- Records contained in a dataset
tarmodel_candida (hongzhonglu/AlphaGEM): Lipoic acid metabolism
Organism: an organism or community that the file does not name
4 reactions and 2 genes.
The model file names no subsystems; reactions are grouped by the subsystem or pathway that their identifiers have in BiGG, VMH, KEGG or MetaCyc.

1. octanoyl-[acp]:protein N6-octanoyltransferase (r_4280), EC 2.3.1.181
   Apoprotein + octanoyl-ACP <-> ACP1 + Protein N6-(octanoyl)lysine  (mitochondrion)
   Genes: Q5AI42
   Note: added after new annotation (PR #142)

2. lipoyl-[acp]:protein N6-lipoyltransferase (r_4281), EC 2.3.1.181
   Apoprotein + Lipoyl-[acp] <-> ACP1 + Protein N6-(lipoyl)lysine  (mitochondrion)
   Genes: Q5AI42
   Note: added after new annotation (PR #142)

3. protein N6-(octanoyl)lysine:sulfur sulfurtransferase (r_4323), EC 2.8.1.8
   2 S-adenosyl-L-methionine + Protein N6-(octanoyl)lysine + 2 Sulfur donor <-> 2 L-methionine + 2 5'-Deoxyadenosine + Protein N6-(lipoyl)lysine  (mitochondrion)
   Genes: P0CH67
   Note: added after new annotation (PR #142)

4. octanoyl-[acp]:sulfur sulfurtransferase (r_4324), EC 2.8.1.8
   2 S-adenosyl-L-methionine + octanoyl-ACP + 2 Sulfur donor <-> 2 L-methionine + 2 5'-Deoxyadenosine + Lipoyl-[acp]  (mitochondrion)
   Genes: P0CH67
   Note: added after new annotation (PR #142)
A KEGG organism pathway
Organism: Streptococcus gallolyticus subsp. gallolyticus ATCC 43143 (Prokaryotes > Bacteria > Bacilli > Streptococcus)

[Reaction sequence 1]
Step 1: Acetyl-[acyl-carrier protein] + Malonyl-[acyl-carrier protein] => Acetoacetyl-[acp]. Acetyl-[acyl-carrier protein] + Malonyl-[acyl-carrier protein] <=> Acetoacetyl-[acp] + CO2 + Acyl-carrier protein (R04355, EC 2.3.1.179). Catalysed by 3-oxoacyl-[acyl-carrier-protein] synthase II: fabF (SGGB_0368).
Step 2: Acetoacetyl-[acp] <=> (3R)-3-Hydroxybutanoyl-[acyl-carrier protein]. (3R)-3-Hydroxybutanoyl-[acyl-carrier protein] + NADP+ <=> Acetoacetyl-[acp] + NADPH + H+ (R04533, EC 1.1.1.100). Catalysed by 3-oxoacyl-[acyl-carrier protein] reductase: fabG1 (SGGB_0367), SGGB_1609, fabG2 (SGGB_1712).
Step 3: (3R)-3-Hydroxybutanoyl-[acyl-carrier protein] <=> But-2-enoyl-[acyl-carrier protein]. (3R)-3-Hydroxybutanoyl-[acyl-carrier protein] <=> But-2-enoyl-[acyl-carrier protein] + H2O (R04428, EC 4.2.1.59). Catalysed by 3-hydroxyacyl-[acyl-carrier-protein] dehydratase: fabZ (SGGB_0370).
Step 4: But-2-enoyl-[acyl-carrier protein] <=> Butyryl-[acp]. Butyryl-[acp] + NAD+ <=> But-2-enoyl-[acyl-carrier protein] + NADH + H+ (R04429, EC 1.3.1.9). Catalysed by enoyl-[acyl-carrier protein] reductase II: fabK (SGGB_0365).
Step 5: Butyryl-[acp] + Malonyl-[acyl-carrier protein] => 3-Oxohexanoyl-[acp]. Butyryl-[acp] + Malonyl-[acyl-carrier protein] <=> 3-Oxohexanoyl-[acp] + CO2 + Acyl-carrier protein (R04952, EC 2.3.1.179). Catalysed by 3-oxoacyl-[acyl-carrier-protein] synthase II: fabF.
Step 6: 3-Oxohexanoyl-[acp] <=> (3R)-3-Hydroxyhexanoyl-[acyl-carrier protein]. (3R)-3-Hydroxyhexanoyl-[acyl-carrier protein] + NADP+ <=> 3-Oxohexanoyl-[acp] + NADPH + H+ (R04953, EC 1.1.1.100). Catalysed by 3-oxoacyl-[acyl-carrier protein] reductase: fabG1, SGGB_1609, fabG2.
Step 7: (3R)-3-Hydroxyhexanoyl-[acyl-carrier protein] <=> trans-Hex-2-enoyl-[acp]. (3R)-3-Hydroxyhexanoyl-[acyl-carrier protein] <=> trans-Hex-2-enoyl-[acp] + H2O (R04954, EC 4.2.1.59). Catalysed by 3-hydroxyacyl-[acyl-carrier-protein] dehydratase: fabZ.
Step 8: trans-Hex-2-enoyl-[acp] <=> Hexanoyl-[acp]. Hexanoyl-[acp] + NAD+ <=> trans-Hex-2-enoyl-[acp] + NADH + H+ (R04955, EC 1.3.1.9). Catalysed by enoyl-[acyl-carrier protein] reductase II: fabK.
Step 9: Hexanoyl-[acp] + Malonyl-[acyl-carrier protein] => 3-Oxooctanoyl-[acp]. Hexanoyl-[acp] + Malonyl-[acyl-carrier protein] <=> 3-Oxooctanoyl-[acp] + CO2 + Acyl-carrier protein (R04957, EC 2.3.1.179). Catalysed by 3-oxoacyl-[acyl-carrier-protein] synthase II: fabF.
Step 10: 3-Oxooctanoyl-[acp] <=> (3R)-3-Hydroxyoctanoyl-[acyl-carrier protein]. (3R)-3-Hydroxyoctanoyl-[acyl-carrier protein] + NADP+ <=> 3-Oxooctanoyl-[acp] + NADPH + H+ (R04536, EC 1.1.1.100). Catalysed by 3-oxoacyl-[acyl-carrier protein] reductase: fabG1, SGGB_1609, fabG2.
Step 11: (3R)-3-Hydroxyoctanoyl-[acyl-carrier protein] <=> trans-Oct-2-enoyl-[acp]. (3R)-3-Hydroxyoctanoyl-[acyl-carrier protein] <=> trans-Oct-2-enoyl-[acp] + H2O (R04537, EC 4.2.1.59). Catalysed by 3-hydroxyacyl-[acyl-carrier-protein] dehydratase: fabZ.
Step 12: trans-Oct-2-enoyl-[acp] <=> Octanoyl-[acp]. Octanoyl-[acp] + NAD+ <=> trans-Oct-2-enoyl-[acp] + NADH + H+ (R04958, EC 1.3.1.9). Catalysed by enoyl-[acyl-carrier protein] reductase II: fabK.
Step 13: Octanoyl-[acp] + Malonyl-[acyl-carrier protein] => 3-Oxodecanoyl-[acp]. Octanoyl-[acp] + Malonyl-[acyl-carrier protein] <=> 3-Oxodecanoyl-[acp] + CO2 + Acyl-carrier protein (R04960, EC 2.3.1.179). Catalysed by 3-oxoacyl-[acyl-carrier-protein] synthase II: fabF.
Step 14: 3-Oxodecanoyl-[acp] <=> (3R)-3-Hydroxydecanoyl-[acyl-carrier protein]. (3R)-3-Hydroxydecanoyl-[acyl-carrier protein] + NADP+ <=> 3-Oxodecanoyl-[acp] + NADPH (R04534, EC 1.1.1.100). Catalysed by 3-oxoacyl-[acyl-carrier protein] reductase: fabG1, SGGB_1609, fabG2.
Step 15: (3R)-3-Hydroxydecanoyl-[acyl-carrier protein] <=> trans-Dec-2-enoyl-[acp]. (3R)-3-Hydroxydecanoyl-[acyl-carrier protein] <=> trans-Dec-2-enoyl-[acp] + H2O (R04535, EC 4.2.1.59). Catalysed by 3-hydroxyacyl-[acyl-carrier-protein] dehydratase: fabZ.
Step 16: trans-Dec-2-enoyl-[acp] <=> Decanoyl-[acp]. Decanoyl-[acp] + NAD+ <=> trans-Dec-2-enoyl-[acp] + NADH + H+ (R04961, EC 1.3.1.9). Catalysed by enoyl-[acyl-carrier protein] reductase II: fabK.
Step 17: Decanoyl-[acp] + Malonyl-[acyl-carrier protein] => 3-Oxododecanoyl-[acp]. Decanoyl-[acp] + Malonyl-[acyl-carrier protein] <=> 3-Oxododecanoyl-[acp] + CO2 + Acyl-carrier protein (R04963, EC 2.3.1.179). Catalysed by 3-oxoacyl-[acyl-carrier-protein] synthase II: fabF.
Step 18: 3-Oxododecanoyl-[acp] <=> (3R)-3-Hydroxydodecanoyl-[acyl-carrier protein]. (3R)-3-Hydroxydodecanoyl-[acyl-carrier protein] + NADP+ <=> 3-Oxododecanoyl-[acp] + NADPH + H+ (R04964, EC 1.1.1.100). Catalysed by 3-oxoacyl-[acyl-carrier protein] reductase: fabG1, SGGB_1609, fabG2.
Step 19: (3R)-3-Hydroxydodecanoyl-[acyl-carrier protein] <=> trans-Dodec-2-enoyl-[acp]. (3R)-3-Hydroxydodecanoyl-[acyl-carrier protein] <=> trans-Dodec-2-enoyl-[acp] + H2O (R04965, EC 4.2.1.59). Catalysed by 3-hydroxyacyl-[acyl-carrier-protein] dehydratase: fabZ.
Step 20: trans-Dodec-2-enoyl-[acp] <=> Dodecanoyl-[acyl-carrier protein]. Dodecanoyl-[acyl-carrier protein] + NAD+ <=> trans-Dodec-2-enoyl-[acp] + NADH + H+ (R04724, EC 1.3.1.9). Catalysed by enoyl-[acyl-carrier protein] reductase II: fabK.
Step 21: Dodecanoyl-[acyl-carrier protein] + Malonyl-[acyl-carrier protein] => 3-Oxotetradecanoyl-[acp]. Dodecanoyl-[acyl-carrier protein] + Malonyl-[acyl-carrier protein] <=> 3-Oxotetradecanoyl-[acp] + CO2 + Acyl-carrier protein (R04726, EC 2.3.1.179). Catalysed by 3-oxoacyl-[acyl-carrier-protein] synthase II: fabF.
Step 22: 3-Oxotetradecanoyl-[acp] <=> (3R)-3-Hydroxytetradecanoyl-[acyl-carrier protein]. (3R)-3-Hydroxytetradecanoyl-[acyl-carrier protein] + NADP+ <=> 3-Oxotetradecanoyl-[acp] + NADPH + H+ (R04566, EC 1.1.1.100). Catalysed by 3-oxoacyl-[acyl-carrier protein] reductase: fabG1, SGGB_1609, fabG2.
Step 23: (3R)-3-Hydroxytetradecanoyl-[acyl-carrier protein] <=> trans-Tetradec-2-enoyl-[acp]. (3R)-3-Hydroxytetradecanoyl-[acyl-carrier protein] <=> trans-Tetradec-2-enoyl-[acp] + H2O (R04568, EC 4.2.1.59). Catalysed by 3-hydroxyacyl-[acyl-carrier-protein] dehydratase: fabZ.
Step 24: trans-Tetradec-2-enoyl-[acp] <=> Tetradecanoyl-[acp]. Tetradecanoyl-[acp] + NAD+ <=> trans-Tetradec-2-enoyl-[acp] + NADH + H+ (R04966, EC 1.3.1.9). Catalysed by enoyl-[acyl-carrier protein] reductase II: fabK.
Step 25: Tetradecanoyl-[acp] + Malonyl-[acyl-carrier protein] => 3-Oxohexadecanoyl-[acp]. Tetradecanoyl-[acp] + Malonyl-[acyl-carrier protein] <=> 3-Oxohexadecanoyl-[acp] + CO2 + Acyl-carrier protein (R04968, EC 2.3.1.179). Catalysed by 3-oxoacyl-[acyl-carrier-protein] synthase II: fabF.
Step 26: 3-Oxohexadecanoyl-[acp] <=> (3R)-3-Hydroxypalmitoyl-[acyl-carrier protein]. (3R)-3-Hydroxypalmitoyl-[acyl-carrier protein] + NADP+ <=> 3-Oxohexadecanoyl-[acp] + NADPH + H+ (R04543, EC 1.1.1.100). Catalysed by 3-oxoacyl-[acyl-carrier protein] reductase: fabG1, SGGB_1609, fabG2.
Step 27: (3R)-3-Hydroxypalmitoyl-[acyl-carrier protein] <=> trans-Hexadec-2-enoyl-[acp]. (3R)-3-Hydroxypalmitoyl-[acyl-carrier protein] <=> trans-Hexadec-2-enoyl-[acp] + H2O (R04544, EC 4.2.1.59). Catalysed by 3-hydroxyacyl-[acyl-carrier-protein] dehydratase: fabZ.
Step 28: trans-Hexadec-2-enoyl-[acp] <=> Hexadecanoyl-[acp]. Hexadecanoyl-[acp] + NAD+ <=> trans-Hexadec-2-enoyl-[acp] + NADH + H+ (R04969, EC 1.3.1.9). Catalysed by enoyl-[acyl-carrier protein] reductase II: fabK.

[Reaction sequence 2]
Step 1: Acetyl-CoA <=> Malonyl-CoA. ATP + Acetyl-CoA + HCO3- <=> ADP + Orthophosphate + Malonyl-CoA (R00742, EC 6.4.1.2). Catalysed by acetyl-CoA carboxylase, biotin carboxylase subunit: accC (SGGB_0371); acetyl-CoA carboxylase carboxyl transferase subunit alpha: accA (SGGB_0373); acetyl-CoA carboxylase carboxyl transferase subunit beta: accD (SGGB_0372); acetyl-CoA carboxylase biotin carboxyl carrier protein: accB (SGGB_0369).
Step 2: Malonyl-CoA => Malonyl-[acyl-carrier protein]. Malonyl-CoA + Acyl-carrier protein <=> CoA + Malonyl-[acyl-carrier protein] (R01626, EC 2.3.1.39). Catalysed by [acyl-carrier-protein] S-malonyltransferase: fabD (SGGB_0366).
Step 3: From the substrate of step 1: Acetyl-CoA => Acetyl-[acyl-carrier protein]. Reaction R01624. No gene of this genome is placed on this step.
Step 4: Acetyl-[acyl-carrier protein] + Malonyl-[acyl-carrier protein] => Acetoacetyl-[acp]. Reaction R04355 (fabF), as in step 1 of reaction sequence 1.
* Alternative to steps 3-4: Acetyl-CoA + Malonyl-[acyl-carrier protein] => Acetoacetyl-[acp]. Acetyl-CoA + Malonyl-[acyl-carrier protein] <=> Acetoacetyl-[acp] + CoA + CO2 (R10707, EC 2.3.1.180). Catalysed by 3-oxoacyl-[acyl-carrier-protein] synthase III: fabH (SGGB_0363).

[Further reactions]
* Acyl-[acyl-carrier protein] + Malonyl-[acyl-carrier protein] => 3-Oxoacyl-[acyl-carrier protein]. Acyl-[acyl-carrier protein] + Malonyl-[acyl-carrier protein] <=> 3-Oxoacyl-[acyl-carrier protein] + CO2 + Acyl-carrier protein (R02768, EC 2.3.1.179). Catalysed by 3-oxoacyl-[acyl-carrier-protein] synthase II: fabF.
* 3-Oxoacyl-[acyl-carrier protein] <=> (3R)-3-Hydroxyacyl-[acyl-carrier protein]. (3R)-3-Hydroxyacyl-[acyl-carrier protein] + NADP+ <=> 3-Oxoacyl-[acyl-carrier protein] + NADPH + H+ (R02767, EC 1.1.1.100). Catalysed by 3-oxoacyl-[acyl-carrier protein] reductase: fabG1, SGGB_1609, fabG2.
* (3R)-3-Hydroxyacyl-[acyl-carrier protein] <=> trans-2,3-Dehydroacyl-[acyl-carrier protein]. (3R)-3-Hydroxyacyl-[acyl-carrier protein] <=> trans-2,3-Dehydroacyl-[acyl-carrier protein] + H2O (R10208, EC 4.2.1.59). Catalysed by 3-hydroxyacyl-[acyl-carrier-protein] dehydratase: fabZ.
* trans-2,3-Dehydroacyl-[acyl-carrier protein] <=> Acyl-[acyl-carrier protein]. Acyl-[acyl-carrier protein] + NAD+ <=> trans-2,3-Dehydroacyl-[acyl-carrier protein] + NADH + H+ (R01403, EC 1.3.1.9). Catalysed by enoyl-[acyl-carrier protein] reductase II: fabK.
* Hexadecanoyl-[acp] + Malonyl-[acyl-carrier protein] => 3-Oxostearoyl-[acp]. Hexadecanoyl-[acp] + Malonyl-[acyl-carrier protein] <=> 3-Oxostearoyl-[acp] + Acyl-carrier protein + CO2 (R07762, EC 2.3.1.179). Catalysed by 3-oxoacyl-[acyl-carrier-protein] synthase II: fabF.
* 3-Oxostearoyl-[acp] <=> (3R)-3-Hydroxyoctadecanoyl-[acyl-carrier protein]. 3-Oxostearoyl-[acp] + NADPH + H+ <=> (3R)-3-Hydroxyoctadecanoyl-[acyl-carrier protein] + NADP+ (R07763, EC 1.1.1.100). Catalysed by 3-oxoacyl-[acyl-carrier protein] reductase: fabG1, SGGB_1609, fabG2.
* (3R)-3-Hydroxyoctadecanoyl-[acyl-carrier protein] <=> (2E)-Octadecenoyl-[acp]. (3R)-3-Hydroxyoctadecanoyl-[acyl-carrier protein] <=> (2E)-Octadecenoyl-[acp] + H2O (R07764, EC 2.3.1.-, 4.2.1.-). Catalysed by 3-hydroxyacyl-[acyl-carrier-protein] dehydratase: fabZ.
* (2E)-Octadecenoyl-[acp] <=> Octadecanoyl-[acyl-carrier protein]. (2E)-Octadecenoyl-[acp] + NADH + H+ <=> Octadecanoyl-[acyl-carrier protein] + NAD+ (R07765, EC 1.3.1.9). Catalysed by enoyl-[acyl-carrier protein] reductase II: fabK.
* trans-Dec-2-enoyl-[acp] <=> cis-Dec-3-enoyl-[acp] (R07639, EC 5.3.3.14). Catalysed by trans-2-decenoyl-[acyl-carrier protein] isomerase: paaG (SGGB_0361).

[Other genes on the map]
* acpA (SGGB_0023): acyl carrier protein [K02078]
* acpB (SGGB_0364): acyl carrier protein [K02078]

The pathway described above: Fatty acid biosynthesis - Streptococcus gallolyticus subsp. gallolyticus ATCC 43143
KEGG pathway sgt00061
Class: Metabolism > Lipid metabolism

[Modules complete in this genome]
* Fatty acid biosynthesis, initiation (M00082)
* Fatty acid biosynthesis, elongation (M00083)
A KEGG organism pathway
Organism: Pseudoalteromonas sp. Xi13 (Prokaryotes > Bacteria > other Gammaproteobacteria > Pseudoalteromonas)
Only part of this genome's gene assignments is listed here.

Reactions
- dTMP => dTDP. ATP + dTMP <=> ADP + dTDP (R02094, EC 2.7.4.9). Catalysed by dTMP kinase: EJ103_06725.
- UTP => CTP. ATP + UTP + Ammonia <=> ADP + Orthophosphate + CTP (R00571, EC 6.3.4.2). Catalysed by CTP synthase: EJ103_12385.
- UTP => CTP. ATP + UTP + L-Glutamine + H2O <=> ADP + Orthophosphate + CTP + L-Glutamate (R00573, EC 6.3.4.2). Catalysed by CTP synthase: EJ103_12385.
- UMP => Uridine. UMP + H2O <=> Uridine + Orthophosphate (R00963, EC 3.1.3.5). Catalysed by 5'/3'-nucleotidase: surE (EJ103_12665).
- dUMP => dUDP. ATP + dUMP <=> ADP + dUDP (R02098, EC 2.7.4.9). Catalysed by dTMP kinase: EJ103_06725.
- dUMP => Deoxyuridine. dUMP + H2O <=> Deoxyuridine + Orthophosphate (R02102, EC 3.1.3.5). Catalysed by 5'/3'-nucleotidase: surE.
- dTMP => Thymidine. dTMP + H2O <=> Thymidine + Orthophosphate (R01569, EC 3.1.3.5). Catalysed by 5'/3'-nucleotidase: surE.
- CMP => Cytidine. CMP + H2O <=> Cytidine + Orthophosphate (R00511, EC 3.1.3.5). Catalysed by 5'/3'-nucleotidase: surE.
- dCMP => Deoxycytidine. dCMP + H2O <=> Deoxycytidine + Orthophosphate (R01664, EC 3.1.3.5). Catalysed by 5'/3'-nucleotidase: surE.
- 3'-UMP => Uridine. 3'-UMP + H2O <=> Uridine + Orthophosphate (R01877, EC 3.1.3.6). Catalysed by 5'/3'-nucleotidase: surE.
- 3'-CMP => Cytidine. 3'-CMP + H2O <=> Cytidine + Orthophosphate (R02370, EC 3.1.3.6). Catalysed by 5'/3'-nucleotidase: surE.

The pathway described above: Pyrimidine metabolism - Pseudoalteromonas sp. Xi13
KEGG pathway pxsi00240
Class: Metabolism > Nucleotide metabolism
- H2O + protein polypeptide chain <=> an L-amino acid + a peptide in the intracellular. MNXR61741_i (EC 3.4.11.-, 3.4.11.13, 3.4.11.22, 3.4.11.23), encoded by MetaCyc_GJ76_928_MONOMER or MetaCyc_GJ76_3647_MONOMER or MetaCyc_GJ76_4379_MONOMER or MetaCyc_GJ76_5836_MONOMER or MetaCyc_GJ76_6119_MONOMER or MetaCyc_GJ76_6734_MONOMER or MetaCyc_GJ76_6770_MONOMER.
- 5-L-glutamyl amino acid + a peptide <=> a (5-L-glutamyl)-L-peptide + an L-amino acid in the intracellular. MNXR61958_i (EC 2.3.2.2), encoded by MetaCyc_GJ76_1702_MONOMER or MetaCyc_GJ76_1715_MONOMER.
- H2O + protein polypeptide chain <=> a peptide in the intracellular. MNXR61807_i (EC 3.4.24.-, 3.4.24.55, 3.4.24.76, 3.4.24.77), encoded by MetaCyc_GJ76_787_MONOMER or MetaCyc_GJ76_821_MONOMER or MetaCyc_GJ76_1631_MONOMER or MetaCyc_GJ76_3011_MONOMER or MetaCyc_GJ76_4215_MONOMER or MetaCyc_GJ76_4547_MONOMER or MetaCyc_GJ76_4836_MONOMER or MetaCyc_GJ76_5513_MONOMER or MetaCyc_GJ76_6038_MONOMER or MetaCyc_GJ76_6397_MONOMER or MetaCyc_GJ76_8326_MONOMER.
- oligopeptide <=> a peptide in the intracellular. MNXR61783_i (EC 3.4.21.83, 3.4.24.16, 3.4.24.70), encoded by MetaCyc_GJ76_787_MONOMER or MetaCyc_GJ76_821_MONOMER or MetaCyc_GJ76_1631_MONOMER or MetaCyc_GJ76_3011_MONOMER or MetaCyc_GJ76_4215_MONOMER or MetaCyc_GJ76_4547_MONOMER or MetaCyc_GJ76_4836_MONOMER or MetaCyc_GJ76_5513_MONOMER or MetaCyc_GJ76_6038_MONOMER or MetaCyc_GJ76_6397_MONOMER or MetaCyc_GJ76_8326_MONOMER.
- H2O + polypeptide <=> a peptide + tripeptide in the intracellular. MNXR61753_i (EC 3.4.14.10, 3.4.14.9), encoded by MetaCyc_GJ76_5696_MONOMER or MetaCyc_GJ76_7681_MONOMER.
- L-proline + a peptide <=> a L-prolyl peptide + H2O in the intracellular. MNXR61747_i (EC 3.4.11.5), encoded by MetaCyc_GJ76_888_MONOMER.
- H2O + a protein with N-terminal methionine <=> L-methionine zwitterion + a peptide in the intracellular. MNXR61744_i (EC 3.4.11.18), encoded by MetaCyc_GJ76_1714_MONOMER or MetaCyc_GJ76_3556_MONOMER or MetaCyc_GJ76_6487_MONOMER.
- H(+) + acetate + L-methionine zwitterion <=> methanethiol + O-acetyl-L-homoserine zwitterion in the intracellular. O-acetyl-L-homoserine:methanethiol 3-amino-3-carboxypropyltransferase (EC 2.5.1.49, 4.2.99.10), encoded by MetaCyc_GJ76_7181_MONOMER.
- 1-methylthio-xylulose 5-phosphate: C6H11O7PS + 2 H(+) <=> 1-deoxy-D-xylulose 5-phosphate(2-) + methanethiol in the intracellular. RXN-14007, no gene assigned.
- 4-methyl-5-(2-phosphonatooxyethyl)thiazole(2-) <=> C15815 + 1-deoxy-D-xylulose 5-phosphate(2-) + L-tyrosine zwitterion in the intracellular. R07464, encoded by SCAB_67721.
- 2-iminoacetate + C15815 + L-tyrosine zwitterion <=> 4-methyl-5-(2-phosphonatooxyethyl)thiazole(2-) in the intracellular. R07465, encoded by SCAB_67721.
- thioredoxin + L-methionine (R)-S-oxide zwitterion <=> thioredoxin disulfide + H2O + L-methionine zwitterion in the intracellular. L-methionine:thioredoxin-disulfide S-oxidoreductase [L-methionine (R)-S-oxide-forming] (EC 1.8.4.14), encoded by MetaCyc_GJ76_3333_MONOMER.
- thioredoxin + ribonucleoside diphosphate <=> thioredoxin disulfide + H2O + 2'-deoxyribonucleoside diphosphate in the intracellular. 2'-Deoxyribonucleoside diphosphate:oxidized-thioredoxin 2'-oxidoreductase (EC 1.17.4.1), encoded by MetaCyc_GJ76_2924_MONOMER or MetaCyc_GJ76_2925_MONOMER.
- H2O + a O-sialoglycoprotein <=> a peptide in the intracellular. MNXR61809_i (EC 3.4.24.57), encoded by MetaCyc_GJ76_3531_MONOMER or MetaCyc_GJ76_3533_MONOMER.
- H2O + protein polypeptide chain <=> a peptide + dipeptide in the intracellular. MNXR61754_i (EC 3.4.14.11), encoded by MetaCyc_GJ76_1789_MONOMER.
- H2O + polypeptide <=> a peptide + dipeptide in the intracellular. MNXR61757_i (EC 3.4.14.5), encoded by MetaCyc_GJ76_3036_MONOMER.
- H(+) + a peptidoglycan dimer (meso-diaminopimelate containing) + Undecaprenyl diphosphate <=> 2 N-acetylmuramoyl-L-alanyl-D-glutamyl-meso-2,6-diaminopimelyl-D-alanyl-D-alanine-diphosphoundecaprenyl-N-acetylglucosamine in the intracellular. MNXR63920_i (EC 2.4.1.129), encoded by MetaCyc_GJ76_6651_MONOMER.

- Prompt
Only lines that include "Prokaryotes" are counted here. Give their number for the records above and add nothing.

- Result for this exercise
2